The focus shifted to her life, the tone immediately dire. You’re the only one I can tell this to, Ned.
She’d fallen in love with “the wrong man,” someone who wasn’t what he claimed to be. Everything was a lie. His job, his intentions, even his name.
I’m in danger; I can feel it. Agent John O’Hara is going to be the death of me, Ned.
She didn’t elaborate; there were no further details. Only a request in the event her premonition would prove to be true.
Promise that you’ll come visit me. And when you do, bring me yellow lilies, like you did after that horrible night when we were children, when we were just little kids. Just kids.
That request was the reason I was still sitting in the car in the pouring rain. I was waiting and waiting for Ned to finally show his face. To keep that promise to Nora.
Chapter 116
THERE WAS A splash of yellow in the distance, moving slowly through the downpour. I leaned forward, my eyelashes practically scraping against the windshield as I blinked and squinted to see who was there. It could be anyone—but it wasn’t just anyone.
Ned’s head was down, his face obscured by the brim of a Mets baseball cap. Still, there was no mistaking where he and those yellow lilies were heading. Straight to his sister’s grave.
I gripped the door handle, giving it a soft and silent pull. It was time to get wet.
Be quick, O’Hara. And stay low. Don’t get yourself killed tonight.
The path from the car to the first headstone was a straight dash. Then I zigzagged my way forward, the route having already been plotted and practiced. The rain was my ally now, the sound masking my footsteps. Better still, it was keeping Ned looking down, his head hunched beneath his shoulders.
With one more zag after a zig, I was crouched behind a headstone, my back pressed so hard against the granite I could feel the quartz pieces through my soaked shirt.
Nora’s grave was about twenty feet away. Strangely, I could see her face now. I remembered so much about her. About the two of us. With a quick peek I saw Ned and the lilies maybe another thirty feet beyond it. Out came my gun. A count to five or so and he’d be in my range. I counted, then—
“Freeze!” I yelled, springing up.
The lilies slipped through his hands as he looked up at me from under his cap. His eyes were wide with surprise and then even wider with fear. He had no idea what was happening.
And shit! I had no idea who he was.
“Put your hands up!” I barked, edging closer to the man, whoever he was.

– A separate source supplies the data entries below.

Relations of Homo sapiens PATE2 in Comparative Toxicogenomics Database, through Pathway Commons

PATE2 is affected by Arsenic [PMID 25304211]; benzo[a]pyrene [PMID 27901495]; bisphenol A [PMID 31601247]; crocidolite asbestos [PMID 29523930]; silicon dioxide [PMID 34973136].
References for The TseL Toxin (TseL) Family (TC 1.C.132)

Dong, T.G., B.T. Ho, D.R. Yoder-Himes, and J.J. Mekalanos. (2013). Identification of T6SS-dependent effector and immunity proteins by Tn-seq in Vibrio cholerae. Proc. Natl. Acad. Sci. USA 110: 2623-2628.
Kamal, F., X. Liang, K. Manera, T.T. Pei, H. Kim, L.G. Lam, A. Pun, S.J. Hersch, and T.G. Dong. (2020). Differential Cellular Response to Translocated Toxic Effectors and Physical Penetration by the Type VI Secretion System. Cell Rep 31: 107766.
Liang, X., F. Kamal, T.T. Pei, P. Xu, J.J. Mekalanos, and T.G. Dong. (2019). An onboard checking mechanism ensures effector delivery of the type VI secretion system in. Proc. Natl. Acad. Sci. USA 116: 23292-23298.
Miyata, S.T., D. Unterweger, S.P. Rudko, and S. Pukatzki. (2013). Dual expression profile of type VI secretion system immunity genes protects pandemic Vibrio cholerae. PLoS Pathog 9: e1003752.
Unterweger, D., B. Kostiuk, R. Ă–tjengerdes, A. Wilton, L. Diaz-Satizabal, and S. Pukatzki. (2015). Chimeric adaptor proteins translocate diverse type VI secretion system effectors in Vibrio cholerae. EMBO. J. 34: 2198-2210.
ENaCαβγ
Class: ligand-gated ion channel
Family: Epithelial sodium channel (ENaC)
Subunits: ENaC α|ENaC β|ENaC γ

Ligands:
1. Approved drug: amiloride (channel blocker, non-selective; pIC50 6.7-7.0; human)
2. Approved drug: triamterene (channel blocker, non-selective; pIC50 5.3; human; PMID 8107805, 14500741)
3. S3969 (activator, non-selective; pEC50 5.9; human; PMID 18326490)
4. P552-02 (channel blocker, non-selective; pIC50 8.1; human)
5. benzamil (channel blocker, non-selective; pIC50 8.0; human)
6. BI1265162 (inhibitor, inhibition; pIC50 8.5; mouse)
7. EDT001 (inhibitor, inhibition; pIC50 7.2; human; PMID 39561495)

You can tell whether a person is a true threat by how he responds to someone else holding a gun. If he’s looking at the gun, he’s not a threat.
This guy was no threat to me.
“Who are you?” I asked. He was so busy staring at my gun that I had to ask him twice.
“I work here,” he said finally.
I looked him over. Sure enough, he was wearing Timberland boots and a jumpsuit, complete with KENSICO spelled out above his heart. A grave digger, probably.
“What’s your name?” I asked.
“Ken. I’m just Ken.”
“Who are the flowers for?”
“Someone named Nora Sinclair. Her headstone’s right there,” he said, pointing. “Who are you?”
I lowered my gun, walked over to the guy, and showed him my badge.
“Oh,” he said, making the connection. “You’re the one in the car, right?”
I nodded. “Yeah. I’m the one in the car.”
“My boss told me I wasn’t allowed to ask who you were,” he said. “Figures.”
His knees no longer shaking, Ken bent down to pick up the lilies. Meanwhile, my mind was already plotting how I’d draw a bead on Ned again through the florist he used to order the flowers. Where did he call from? Did he use a stolen credit card? Would he use it again?
“I’m sorry, what did you say?” I asked.
Ken had said something but I hadn’t heard him. He was scooping up the last lily.
“The guy told me he got really emotional standing next to the grave,” he said.
“Wait; what?” What guy?
“He just handed me fifty bucks to deliver these,” he said, standing up. “Easiest money I ever—”
“Get down!” I yelled.
Chapter 117
AT THE SOUND of the shot, Ken’s cap went flying. Then he got the message and went down on the ground. Then he was crawling away, then running.
As I dove behind the nearest headstone, I felt a hot sting through my calf. Ned had no intention of missing me twice.
“Drop it!” I suddenly heard.
I’d barely scrambled to my knees, ready for a good old-fashioned standoff, when I turned to see Ned and his Browning Hi-Power Mark III pistol. He must have sprinted from his hiding place in order to reach me so fast.
Slowly, I dropped my Glock to the ground. After he gave it a swift kick across the wet grass, Ned turned and smiled.
“Well, if it isn’t John O’Hara,” he said.
I faked a smile in response, spreading my palms. “The one and only.”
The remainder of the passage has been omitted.